Records from a dataset:
────────

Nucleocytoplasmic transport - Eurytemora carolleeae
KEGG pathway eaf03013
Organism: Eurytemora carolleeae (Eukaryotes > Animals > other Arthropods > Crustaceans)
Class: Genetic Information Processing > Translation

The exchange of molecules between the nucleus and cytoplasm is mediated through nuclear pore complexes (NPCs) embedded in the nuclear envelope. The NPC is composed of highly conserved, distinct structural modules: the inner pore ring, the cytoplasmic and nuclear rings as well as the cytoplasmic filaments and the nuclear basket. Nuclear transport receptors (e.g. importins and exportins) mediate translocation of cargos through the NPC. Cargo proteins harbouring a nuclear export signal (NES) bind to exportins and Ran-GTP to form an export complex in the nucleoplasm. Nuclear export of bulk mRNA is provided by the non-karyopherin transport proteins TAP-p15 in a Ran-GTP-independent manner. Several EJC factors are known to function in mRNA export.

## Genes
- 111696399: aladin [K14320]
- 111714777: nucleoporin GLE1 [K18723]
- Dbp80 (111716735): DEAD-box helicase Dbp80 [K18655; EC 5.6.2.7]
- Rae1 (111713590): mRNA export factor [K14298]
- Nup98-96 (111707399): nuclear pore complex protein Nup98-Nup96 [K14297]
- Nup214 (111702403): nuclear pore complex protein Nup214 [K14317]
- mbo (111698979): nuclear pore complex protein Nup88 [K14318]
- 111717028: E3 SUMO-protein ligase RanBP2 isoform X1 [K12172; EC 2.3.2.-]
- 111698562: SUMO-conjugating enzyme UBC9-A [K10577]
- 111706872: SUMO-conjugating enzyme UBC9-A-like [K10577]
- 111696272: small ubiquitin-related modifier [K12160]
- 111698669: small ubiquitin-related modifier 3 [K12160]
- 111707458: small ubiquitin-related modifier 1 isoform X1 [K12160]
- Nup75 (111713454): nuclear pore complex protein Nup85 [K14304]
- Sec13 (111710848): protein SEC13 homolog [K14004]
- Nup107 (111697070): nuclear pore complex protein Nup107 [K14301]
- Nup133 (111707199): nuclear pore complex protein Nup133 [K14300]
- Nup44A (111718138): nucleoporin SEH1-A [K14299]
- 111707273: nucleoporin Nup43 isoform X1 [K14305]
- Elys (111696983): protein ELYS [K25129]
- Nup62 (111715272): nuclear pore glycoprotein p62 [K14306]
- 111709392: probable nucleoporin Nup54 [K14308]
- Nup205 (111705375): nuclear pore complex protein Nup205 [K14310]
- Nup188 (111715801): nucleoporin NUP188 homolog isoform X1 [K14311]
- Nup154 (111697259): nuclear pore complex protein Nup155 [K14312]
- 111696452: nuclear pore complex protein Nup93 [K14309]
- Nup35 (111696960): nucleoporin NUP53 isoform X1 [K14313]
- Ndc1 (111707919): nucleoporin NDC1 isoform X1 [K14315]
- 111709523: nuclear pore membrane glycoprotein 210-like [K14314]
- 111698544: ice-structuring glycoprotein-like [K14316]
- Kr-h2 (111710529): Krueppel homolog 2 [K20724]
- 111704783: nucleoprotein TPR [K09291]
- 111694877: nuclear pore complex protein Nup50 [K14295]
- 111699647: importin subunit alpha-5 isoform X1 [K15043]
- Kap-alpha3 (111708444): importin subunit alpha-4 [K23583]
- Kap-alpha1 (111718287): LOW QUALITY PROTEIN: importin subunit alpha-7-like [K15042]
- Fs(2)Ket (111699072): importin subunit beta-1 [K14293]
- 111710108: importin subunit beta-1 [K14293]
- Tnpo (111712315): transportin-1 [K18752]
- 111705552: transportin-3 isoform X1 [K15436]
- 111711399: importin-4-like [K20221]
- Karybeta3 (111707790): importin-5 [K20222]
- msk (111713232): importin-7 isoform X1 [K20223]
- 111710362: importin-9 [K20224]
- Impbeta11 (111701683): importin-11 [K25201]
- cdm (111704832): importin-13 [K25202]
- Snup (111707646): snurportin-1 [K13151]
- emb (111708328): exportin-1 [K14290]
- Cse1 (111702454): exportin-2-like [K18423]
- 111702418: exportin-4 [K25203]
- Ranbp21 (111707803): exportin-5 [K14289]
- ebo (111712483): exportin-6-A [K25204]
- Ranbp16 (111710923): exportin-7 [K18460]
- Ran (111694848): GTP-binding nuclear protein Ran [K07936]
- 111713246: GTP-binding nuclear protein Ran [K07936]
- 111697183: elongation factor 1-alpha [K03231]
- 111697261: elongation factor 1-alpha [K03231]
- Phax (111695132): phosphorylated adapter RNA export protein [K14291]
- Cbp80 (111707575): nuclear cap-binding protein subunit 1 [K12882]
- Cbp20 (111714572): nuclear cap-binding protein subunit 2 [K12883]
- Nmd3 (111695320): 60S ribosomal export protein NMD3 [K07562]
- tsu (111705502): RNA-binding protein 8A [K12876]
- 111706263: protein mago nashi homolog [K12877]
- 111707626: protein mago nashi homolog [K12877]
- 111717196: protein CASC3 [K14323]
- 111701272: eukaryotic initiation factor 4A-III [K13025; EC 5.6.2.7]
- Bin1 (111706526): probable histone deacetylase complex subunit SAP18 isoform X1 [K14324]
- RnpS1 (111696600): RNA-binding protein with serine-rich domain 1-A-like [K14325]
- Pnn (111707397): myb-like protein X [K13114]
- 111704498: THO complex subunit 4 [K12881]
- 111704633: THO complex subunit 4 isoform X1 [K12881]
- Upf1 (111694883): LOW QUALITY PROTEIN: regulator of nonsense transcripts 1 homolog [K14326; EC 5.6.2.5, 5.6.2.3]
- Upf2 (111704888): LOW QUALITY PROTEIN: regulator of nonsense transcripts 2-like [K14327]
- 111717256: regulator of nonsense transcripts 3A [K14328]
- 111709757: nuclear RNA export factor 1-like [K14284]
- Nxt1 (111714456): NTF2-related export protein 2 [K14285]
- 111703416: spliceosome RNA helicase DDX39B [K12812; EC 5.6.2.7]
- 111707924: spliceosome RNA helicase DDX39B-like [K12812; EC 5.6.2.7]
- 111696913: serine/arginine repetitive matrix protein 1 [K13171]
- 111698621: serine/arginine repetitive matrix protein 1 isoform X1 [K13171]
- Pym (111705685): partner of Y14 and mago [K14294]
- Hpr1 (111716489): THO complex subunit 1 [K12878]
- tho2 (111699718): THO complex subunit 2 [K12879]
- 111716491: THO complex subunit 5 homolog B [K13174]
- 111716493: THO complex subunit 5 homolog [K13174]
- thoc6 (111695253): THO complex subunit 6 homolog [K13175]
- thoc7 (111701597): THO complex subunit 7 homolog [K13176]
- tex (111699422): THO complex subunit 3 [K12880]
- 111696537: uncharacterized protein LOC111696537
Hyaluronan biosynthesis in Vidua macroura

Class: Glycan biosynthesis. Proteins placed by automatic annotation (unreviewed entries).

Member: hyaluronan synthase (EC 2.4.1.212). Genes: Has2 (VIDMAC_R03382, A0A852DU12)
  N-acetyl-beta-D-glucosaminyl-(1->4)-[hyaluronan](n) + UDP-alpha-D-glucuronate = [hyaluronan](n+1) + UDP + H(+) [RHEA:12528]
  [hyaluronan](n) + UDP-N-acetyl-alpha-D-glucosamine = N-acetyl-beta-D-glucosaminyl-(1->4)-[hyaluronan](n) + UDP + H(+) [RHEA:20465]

────────

*TASK STATEMENT:* Tally the lines of the records holding the word "matrix", then give only the resulting number.

*SOLUTION TO THIS EXERCISE:* 2